# Records shown:
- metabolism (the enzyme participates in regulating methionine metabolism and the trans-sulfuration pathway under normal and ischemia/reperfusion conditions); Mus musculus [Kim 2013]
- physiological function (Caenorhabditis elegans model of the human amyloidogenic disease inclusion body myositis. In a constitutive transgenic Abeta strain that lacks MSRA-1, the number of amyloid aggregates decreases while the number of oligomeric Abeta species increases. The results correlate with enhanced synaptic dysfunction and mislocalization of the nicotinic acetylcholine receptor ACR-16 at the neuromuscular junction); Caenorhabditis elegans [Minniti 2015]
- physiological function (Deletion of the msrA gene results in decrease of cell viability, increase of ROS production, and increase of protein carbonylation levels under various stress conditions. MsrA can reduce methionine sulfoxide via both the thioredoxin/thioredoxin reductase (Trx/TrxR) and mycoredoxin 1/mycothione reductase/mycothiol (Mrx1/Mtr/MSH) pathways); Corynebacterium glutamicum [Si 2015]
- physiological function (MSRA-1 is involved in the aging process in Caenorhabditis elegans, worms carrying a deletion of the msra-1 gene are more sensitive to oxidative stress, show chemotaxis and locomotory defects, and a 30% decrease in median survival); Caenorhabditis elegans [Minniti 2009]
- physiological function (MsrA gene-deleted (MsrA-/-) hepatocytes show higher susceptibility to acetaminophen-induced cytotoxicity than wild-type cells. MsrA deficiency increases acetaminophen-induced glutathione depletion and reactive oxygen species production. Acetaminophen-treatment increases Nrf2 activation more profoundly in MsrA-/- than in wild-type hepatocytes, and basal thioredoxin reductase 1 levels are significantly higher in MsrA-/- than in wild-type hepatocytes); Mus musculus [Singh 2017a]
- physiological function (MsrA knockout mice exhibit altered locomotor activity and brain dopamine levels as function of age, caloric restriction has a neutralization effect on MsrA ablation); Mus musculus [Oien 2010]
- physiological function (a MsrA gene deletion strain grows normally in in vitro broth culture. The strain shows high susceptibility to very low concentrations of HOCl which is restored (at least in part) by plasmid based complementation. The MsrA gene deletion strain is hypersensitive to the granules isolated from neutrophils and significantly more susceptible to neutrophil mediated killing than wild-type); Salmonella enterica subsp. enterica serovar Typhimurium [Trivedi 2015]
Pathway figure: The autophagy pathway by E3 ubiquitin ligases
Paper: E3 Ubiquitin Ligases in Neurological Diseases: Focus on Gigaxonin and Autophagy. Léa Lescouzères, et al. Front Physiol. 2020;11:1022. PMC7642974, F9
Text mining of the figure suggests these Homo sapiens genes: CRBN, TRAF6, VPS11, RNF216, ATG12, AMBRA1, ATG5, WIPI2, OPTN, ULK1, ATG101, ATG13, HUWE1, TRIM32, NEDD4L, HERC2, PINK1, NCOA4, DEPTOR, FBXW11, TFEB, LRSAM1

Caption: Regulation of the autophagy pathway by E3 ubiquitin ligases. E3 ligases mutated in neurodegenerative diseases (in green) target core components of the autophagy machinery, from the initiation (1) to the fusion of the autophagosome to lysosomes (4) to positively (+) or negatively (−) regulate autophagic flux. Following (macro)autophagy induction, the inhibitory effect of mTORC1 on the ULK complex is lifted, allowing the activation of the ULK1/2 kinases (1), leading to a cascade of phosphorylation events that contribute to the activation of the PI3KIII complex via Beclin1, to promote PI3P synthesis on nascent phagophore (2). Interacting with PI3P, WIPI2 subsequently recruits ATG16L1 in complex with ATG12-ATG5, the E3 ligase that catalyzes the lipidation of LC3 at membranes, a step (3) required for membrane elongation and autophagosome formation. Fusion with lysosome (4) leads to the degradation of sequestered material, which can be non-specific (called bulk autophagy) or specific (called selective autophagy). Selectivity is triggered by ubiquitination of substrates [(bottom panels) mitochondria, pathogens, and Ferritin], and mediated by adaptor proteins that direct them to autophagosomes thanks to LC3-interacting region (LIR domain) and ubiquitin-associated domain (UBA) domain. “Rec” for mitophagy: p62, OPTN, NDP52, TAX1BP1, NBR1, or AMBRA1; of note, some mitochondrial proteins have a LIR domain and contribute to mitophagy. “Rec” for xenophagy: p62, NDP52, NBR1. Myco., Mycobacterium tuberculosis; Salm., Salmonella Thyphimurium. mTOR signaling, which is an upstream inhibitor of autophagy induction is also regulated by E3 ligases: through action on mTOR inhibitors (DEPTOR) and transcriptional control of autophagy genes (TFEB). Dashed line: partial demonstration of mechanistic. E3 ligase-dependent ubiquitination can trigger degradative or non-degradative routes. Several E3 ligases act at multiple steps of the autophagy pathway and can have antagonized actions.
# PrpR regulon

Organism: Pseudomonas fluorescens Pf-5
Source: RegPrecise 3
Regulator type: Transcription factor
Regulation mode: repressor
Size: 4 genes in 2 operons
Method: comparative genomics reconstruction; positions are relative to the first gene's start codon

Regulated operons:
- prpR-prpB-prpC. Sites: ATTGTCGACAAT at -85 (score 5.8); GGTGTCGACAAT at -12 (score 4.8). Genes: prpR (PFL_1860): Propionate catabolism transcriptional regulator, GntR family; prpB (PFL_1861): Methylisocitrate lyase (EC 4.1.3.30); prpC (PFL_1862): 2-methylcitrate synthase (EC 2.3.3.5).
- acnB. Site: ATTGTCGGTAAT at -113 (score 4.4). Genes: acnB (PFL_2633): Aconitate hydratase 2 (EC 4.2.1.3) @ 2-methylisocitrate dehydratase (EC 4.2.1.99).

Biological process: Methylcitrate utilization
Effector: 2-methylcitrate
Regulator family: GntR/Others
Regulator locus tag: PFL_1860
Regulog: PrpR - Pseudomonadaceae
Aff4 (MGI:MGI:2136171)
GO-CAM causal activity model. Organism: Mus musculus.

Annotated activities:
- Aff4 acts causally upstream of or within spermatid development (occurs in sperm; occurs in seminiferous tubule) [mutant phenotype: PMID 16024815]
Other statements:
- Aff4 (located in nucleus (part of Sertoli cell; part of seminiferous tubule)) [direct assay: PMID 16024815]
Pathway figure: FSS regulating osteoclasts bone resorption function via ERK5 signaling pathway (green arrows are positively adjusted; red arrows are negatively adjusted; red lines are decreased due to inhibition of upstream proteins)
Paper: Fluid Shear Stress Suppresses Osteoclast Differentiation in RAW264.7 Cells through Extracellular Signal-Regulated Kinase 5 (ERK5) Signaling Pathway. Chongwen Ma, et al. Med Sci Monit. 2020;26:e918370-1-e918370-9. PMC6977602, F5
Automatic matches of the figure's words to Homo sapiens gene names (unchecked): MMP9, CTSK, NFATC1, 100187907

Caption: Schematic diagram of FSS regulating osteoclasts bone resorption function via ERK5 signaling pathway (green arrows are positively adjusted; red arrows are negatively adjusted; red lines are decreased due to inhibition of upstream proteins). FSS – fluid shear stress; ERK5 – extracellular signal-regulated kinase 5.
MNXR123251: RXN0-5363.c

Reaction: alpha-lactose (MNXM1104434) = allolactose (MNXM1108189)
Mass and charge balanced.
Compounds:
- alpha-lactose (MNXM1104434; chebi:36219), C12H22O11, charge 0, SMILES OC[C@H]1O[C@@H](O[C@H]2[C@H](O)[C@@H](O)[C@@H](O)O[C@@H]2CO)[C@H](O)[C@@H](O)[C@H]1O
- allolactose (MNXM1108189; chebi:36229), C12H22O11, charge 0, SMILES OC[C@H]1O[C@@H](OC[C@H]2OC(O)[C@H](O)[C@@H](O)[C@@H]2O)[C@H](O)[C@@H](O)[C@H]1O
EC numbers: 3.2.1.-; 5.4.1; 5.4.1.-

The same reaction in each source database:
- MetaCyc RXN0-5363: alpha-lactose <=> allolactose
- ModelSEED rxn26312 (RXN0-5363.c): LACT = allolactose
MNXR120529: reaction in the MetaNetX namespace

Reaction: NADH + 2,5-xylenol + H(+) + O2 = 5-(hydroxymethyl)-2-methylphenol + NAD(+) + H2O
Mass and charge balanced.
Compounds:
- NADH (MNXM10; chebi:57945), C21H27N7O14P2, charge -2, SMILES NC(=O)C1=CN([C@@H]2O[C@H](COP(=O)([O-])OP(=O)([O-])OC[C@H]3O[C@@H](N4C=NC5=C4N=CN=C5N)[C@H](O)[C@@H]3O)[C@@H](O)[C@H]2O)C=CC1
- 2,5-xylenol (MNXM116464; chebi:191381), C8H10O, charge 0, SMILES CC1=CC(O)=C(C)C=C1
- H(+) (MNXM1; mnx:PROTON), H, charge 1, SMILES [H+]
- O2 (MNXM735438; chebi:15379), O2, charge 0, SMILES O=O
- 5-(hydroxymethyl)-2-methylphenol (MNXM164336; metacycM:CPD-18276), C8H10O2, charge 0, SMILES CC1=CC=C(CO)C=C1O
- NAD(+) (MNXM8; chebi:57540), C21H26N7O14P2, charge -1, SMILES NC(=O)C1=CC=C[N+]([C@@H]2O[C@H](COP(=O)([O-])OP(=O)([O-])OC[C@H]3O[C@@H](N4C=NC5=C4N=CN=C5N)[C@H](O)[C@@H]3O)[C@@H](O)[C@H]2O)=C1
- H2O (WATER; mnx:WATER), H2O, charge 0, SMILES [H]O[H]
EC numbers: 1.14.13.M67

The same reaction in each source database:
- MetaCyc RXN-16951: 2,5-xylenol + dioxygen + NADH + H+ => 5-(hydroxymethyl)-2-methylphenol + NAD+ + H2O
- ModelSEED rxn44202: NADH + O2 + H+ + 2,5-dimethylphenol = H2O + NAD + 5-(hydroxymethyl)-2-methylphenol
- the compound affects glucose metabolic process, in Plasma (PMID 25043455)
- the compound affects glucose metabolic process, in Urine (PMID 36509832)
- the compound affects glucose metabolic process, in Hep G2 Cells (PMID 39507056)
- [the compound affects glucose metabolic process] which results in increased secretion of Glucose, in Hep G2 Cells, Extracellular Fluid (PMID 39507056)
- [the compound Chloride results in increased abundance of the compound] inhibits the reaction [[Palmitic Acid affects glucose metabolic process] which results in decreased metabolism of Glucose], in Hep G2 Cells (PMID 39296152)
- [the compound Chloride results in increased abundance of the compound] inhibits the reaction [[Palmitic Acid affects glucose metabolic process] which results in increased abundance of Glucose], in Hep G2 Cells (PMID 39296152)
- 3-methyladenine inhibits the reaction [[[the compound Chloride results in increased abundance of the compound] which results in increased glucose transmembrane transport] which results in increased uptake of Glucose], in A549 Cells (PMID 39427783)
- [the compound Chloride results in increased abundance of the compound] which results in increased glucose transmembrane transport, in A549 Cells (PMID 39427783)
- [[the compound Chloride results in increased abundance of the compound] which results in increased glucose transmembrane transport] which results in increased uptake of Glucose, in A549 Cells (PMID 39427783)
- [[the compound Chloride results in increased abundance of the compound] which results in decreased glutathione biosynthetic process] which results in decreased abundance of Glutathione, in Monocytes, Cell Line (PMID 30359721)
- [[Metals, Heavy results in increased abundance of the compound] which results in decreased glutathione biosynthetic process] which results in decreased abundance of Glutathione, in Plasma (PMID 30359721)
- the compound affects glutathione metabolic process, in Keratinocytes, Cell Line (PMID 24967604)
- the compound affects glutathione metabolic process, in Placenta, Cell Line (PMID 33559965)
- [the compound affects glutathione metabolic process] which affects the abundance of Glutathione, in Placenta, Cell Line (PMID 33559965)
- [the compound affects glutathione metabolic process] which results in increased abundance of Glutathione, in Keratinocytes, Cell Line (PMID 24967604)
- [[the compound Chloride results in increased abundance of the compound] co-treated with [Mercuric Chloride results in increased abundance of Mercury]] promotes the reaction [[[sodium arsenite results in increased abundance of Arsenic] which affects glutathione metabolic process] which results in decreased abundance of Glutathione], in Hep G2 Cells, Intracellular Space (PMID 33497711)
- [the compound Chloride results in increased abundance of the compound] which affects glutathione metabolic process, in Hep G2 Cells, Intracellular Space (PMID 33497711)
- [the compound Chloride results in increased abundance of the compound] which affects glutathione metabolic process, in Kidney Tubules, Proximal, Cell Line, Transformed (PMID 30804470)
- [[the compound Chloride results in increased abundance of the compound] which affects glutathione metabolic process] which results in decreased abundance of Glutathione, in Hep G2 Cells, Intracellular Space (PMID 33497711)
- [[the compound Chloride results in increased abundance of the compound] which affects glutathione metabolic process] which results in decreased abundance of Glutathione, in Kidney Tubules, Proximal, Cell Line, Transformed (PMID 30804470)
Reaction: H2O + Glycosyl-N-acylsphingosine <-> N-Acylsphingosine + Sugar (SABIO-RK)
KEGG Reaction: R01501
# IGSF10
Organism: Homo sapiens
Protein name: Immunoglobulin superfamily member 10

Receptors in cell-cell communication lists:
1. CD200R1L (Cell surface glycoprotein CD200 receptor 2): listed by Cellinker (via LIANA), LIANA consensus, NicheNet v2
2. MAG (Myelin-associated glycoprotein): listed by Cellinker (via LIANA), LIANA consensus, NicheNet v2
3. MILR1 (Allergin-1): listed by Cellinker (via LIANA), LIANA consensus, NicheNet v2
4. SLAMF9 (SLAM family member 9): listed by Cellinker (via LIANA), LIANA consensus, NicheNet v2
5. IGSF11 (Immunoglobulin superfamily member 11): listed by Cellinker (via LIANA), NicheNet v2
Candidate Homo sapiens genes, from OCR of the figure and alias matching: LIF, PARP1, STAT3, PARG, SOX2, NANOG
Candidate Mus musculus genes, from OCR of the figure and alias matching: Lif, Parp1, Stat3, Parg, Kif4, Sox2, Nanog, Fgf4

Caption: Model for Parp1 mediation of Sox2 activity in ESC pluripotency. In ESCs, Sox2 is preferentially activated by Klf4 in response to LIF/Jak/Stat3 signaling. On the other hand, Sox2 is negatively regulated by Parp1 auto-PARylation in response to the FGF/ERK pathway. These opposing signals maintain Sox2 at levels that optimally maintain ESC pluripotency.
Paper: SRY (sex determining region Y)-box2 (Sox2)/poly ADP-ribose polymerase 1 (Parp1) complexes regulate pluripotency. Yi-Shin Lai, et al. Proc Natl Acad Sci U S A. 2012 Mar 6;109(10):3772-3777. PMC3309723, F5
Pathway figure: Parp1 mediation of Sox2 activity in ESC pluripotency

# Task brief:
Using the entries shown above, reproduce verbatim the lines from the line bearing "transport, in A549 Cells (PMID 39427783)" to the line bearing "Glucose, in A549 Cells (PMID 39427783)", inclusive.

# Answer section:
- [the compound Chloride results in increased abundance of the compound] which results in increased glucose transmembrane transport, in A549 Cells (PMID 39427783)
- [[the compound Chloride results in increased abundance of the compound] which results in increased glucose transmembrane transport] which results in increased uptake of Glucose, in A549 Cells (PMID 39427783)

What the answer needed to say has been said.